You all have it backwards
Databases are not usually in the file system and the file system is not independent of the object store.
On most CE devices the object store is a series of RAM heaps. Databases are a partition type
(volume
) within the object store, which comprises its own pages of which system databases are one. The RAM file system is a partition in the object store
(not the same for CF cards, apart from the mount points
). The registry is a third type of object in the object store.
The reason backup tools bork ActiveSync is because the backup tool doesn't write to RAM, it does an API load of the database. The recovery tool performs SQL INSERT operations to drop the data back. Everything has different recovery and update time stamps and the ActiveSync Outlook sync driver in turn at this point has an empty database and no idea that the record was previously synched at all. So CE thinks that it is authoritative.

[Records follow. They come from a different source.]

[Deoxyribonucleotide biosynthesis, ADP/GDP/CDP/UDP => dATP/dGTP/dCTP/dUTP (module M00053, complete in this genome)]
1) ADP => dADP. dADP + Thioredoxin disulfide + H2O <=> Thioredoxin + ADP (R02017, EC 1.17.4.1). Catalysed by ribonucleoside-diphosphate reductase subunit M1: RRM1 (102879969); ribonucleoside-diphosphate reductase subunit M2: RRM2B (102895346), 102895581, RRM2 (112469018).
2) dADP <=> dATP. ATP + dADP <=> ADP + dATP (R01137, EC 2.7.4.6). Catalysed by nucleoside-diphosphate kinase: NME7, NME6, 102895293, 102888630, NME3, NME4; adenylate/nucleoside-diphosphate kinase: AK9.
3) New starting compound: GDP => dGDP. dGDP + Thioredoxin disulfide + H2O <=> GDP + Thioredoxin (R02019, EC 1.17.4.1). Catalysed by ribonucleoside-diphosphate reductase subunit M1: RRM1; ribonucleoside-diphosphate reductase subunit M2: RRM2B, 102895581, RRM2.
4) dGDP <=> dGTP. ATP + dGDP <=> ADP + dGTP (R01857, EC 2.7.4.6). Catalysed by nucleoside-diphosphate kinase: NME7, NME6, 102895293, 102888630, NME3, NME4; adenylate/nucleoside-diphosphate kinase: AK9.
5) New starting compound: CDP => dCDP. dCDP + Thioredoxin disulfide + H2O <=> Thioredoxin + CDP (R02024, EC 1.17.4.1). Catalysed by ribonucleoside-diphosphate reductase subunit M1: RRM1; ribonucleoside-diphosphate reductase subunit M2: RRM2B, 102895581, RRM2.
6) dCDP => dCTP. ATP + dCDP <=> ADP + dCTP (R02326, EC 2.7.4.6). Catalysed by nucleoside-diphosphate kinase: NME7, NME6, 102895293, 102888630, NME3, NME4; adenylate/nucleoside-diphosphate kinase: AK9.
7) New starting compound: UDP => dUDP. dUDP + Thioredoxin disulfide + H2O <=> Thioredoxin + UDP (R02018, EC 1.17.4.1). Catalysed by ribonucleoside-diphosphate reductase subunit M1: RRM1; ribonucleoside-diphosphate reductase subunit M2: RRM2B, 102895581, RRM2.
8) dUDP => dUTP. ATP + dUDP <=> ADP + dUTP (R02331, EC 2.7.4.6). Catalysed by nucleoside-diphosphate kinase: NME7, NME6, 102895293, 102888630, NME3, NME4; adenylate/nucleoside-diphosphate kinase: AK9.

[Purine degradation, xanthine => urea (module M00546, partly present)]
1) Xanthine => Urate. Reaction R02103 (XDH), as in step 7 of module M00958. Alternatively: Reaction R02107 (XDH), as in step 7 of module M00958.
2) Urate => 5-Hydroxyisourate. Urate + Oxygen + H2O <=> 5-Hydroxyisourate + Hydrogen peroxide (R02106, EC 1.7.3.3). Catalysed by urate oxidase: 102878680.
3) 5-Hydroxyisourate => 5-Hydroxy-2-oxo-4-ureido-2,5-dihydro-1H-imidazole-5-carboxylate. Reaction R06601. No gene of this genome is placed on this step.
4) 5-Hydroxy-2-oxo-4-ureido-2,5-dihydro-1H-imidazole-5-carboxylate => (S)-Allantoin. Reaction R06604. No gene of this genome is placed on this step.
5) (S)-Allantoin <=> Allantoate. Reaction R02425. No gene of this genome is placed on this step.
6) Allantoate <=> Urea. Allantoate + H2O <=> (S)-Ureidoglycolate + Urea (R02422, EC 3.5.3.4). Catalysed by allantoicase: ALLC (102892665).

[Further reactions]
  D-Ribose 5-phosphate => 5-Phospho-alpha-D-ribose 1-diphosphate. ATP + D-Ribose 5-phosphate <=> AMP + 5-Phospho-alpha-D-ribose 1-diphosphate (R01049, EC 2.7.6.1). Catalysed by ribose-phosphate pyrophosphokinase: PRPS2 (102894964), PRPS1 (102893258), PRPS1L1 (102891605).
  1-(5'-Phosphoribosyl)-5-amino-4-imidazolecarboxamide <=> 5-Amino-4-imidazolecarboxyamide. 1-(5'-Phosphoribosyl)-5-amino-4-imidazolecarboxamide + Diphosphate <=> 5-Amino-4-imidazolecarboxyamide + 5-Phospho-alpha-D-ribose 1-diphosphate (R04378, EC 2.4.2.7). Catalysed by adenine phosphoribosyltransferase: APRT (102886977).
  Hypoxanthine => IMP. IMP + Diphosphate <=> Hypoxanthine + 5-Phospho-alpha-D-ribose 1-diphosphate (R01132, EC 2.4.2.8). Catalysed by hypoxanthine phosphoribosyltransferase: HPRT1 (102885206).
  Adenine <=> Deoxyadenosine. Deoxyadenosine + Orthophosphate <=> Adenine + 2-Deoxy-D-ribose 1-phosphate (R02557, EC 2.4.2.1). Catalysed by purine-nucleoside phosphorylase: PNP.
  Deoxyadenosine => dAMP. ATP + Deoxyadenosine <=> ADP + dAMP (R02089, EC 2.7.1.76). Catalysed by deoxycitidine/deoxyadenosine/deoxyguanosine kinase: DCK (102890176).
  dAMP <=> dADP. ATP + dAMP <=> ADP + dADP (R01547, EC 2.7.4.3). Catalysed by adenylate kinase: AK7, AK1, AK2, AK4, AK5, AK8, 112475792; adenylate kinase: AK6; adenylate/nucleoside-diphosphate kinase: AK9.
  dAMP <=> Deoxyadenosine. dAMP + H2O <=> Deoxyadenosine + Orthophosphate (R02088, EC 3.1.3.5, 3.1.3.89). Catalysed by 5'-nucleotidase: NT5C2, NT5M, NT5C, NT5C1B, NT5C1A; 5'-deoxynucleotidase: HDDC2 (102891195); 5'-nucleotidase: NT5E.
  Deoxyadenosine => Deoxyinosine. Deoxyadenosine + H2O <=> Deoxyinosine + Ammonia (R02556, EC 3.5.4.4). Catalysed by adenosine deaminase: ADA; adenosine deaminase CECR1: ADA2.
  Deoxyinosine <=> Hypoxanthine. Deoxyinosine + Orthophosphate <=> Hypoxanthine + 2-Deoxy-D-ribose 1-phosphate (R02748, EC 2.4.2.1). Catalysed by purine-nucleoside phosphorylase: PNP.
  Adenine => 8-Hydroxyadenine. Adenine + NAD+ + H2O <=> 8-Hydroxyadenine + NADH + H+ (R12987, EC 1.17.1.4). Catalysed by xanthine dehydrogenase/oxidase: XDH.
  8-Hydroxyadenine => 2,8-Dihydroxyadenine. 8-Hydroxyadenine + NAD+ + H2O <=> 2,8-Dihydroxyadenine + NADH + H+ (R12988, EC 1.17.1.4). Catalysed by xanthine dehydrogenase/oxidase: XDH.
  8-Hydroxyadenine => 2,8-Dihydroxyadenine. 8-Hydroxyadenine + H2O + Oxygen <=> 2,8-Dihydroxyadenine + Hydrogen peroxide (R12990, EC 1.17.3.2). Catalysed by xanthine dehydrogenase/oxidase: XDH.
  Adenine => 8-Hydroxyadenine. Adenine + H2O + Oxygen <=> 8-Hydroxyadenine + Hydrogen peroxide (R12989, EC 1.17.3.2). Catalysed by xanthine dehydrogenase/oxidase: XDH.
  AMP <=> Adenine. AMP + Diphosphate <=> Adenine + 5-Phospho-alpha-D-ribose 1-diphosphate (R00190, EC 2.4.2.7). Catalysed by adenine phosphoribosyltransferase: APRT.
  Adenosine <=> AMP. ATP + Adenosine <=> ADP + AMP (R00185, EC 2.7.1.20). Catalysed by adenosine kinase: ADK (102895009).
  Adenosine <=> Adenine. Adenosine + Orthophosphate <=> Adenine + alpha-D-Ribose 1-phosphate (R01561, EC 2.4.2.1). Catalysed by purine-nucleoside phosphorylase: PNP; purine-nucleoside/S-methyl-5'-thioadenosine phosphorylase / adenosine deaminase: LACC1.
  Xanthine => Xanthosine 5'-phosphate. Xanthosine 5'-phosphate + Diphosphate <=> Xanthine + 5-Phospho-alpha-D-ribose 1-diphosphate (R02142, EC 2.4.2.8). Catalysed by hypoxanthine phosphoribosyltransferase: HPRT1.
  Xanthosine 5'-phosphate => Xanthosine. Xanthosine 5'-phosphate + H2O <=> Xanthosine + Orthophosphate (R02719, EC 3.1.3.5). Catalysed by 5'-nucleotidase: NT5C2, NT5M, NT5C, NT5C1B, NT5C1A; 5'-nucleotidase: NT5E.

There isn't anything that you can do about this that I am aware of as the recovery and transaction models are handled internally by the object store driver/ActiveSync DLL and are transparent to the developer.
If you have a device where the system databases are retained after a full power down in primary and secondary power, then the system databases
will be in the file system
(which will be a FAT32 file system
). Where that is is down to the OEM, however be aware that it could be RAM shadowed or it could be fully hidden and invisible to the operating system.
Feel free to go through the object store API though
https://learn.microsoft.com/en-us/previous-versions/windows/embedded...(v=msdn.10
)
http://systemmanager.ru/windowsce21_documentationarchive.en/html/ac...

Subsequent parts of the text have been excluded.